Overall, the records of the Lower Grindelwald Glacier and of Lake Silvaplana indicate similar patterns of glacier fluctuations as our Trüebsee MAR record (Figure 3a). In particular, each peak of enhanced MAR values in Trüebsee corresponds to major glacial advances of the Lower Grindelwald Glacier back to the 14th century CE. Absolute MAR values of Lake Silvaplana are generally lower (ranging between 0.12 and 0.35 g/cm²/yr) and their variation is less pronounced than in Trüebsee. However, specific peaks of MAR values of these two records match well around 1850–1820, 1620–1600, 240–170 CE and 30 CE–30 BCE. In addition, modest highs in MAR match around 1540–1460 and 400–370 CE. When considering the reconstruction of the Great Aletsch Glacier, a decadal to multi-decadal delay of its advances in respect to the much smaller Titlis Glacier and Lower Grindelwald Glacier is observed around 1620–1600, 1300–1260, 1120–1100, 810–730, 630–530, and 240–170 CE.

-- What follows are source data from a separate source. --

Organism: Bos taurus
Source: Gene Ontology annotations
Aspect: biological process
Evidence codes: IBA biological aspect of ancestor; IEA electronic annotation; ISS sequence or structural similarity

Genes annotated directly (3):
- PHKG2 (phosphorylase kinase catalytic subunit gamma 2): involved in, IEA; IBA
- PPP1R3C (protein phosphatase 1 regulatory subunit 3C): involved in, ISS
- UGP2 (UDP-glucose pyrophosphorylase 2): involved in, IBA

Genes annotated directly: involved in, IEA (7):
- PHKB (phosphorylase kinase regulatory subunit beta)
- PHKA1 (phosphorylase kinase regulatory subunit alpha 1)
- PRKAG2 (protein kinase AMP-activated non-catalytic subunit gamma 2)
- GSK3B
- PHKG1 (phosphorylase kinase catalytic subunit gamma 1)
- PYGL
- PHKA2 (phosphorylase kinase regulatory subunit alpha 2)

Further genes annotated to more specific terms (18):
- AGL (amylo-alpha-1, 6-glucosidase, 4-alpha-glucanotransferase)
- ATG12 (autophagy related 12)
- ATG2A (autophagy related 2A)
- ATG3 (autophagy related 3)
- EPM2A (EPM2A glucan phosphatase, laforin)
- GAA (alpha glucosidase)
- GBE1 (1,4-alpha-glucan branching enzyme 1)
- GYG1 (glycogenin 1)
- GYG2 (glycogenin 2)
- GYS1
- GYS2
- NHLRC1 (NHL repeat containing E3 ubiquitin protein ligase 1)
- NR1D1 (nuclear receptor subfamily 1 group D member 1)
- PGM2 (phosphoglucomutase 2)
- PYGB
- PYGM
- RB1CC1 (RB1 inducible coiled-coil 1)
- STBD1 (starch binding domain 1)

GO term: glycogen metabolic process
The chemical reactions and pathways involving glycogen, a polydisperse, highly branched glucan composed of chains of D-glucose residues in alpha-(1->4) glycosidic linkage, joined together by alpha-(1->6) glycosidic linkages.
Identifier: GO:0005977
Synonyms: glycogen metabolism
Parent terms: is a energy reserve metabolic process; is a glucan metabolic process
Child terms with annotated genes: glycogen biosynthetic process (12); glycogen catabolic process (13)
Cell type: scutellum, plant embryo
Species: Oryza sativa
Database: Plant Cell Marker DataBase
Plant Ontology: PO:0020110
Tissue: plant embryo

Markers, experimental evidence (2):
- LOC_Os06g51084: PMID 17147604
- LOC_Os07g46460: PMID 17147604
Compound: dnqx
Species: Homo sapiens
Database: DSigDB
Evidence: Therapeutic Target Database

Inhibitor (5):
- GRIA1 (glutamate ionotropic receptor AMPA type subunit 1)
- GRIK1 (glutamate ionotropic receptor kainate type subunit 1)
- GRIN1 (glutamate ionotropic receptor NMDA type subunit 1)
- GRIN2A (glutamate ionotropic receptor NMDA type subunit 2A)
- GRIN2B (glutamate ionotropic receptor NMDA type subunit 2B)
Organism: Caenorhabditis elegans
Source: WormBase phenotype annotations

Genes whose perturbation gives this phenotype (2):
- acer-1 (Acetyl-CoA hydrolase): (allele) WBPaper00046534
- him-8 (C2H2-type domain-containing protein): (allele) WBPaper00066950

Phenotype: meiotic DNA double strand break formation increased
Animals exhibit an increase the creation of double-strand breaks that occur during meiosis that may result in the initiation of meiotic recombination.
Identifier: WBPhenotype:0002503
Parent terms: is a meiotic DNA double strand break formation variant
Relations of Homo sapiens SLC25A32 in MSigDB transcription factor motif sets, through Pathway Commons

SLC25A32 has its expression controlled by MAX; MYC.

The performed wavelet analysis reveals a distinct periodicity of 180–210 years, except for the interval between 1000 and 700 CE. Moreover, significant (95% confidence level) periods of 80–140 and 260–300 years can be found for the past 1000 years, and also several shorter intervals with periods centered at 55 and 13 years occur (Figure 4). The presence of similar cycles of ~100 and 210 years in Lake Silvaplana and of ~70–100 years at the Lower Grindelwald Glacier (Nussbaumer et al., 2011) underscores the above-discussed visual agreement of these records and our MAR reconstruction.

Figure 4.

Time series analysis of annually resolved mass accumulation rates (MARs) recorded in the sediments of Trüebsee over the past 2250 years. The presented wavelet power spectrum was calculated using a modified code from Torrence and Compo (1998). Black lines mark 95% significance levels.

Discussion

The strong similarity of glacier-length reconstructions of the Lower Grindelwald and the Great Aletsch Glacier with our MAR dataset indicates that the Trüebsee record represents a common Central Alpine climate signal. The weaker correlation between our MAR record and the Lake Silvaplana MAR record is most likely caused by the special location of Lake Silvaplana that lies in the enclosed Engadine valley within the Alpine main chain. This area is characterized by a different climatic setting that is considerably influenced by South Alpine weather patterns (Blass et al., 2007). Moreover, the high variability and pronounced multi-decadal to centennial fluctuations of our MAR record indicates rapid feedbacks of the Titlis Glacier to even small and short-term climate variations. In fact, the small size of the Titlis Glacier seems to be an advantage for tracking these rapid variations. In contrast, the Great Aletsch Glacier reveals, as a result of its much larger area, multi-centennial fluctuations, which rather indicate long-term climate fluctuations with a delayed response time of 50–100 years to climatic changes (Haeberli and Holzhauser, 2003; Holzhauser et al., 2005). This time-delayed and attenuated response of the Great Aletsch Glacier could explain the weaker correlation between fluctuations of the Great Aletsch Glacier and the Trüebsee MAR record. Consequently, the two well-pronounced but short-term glacier advances of the much smaller Titlis Glacier around 1700–1675 CE and 1620–1600 CE seem thus to be ‘merged’ into only one glacier advance of the Great Aletsch Glacier between 1700 and 1600 CE.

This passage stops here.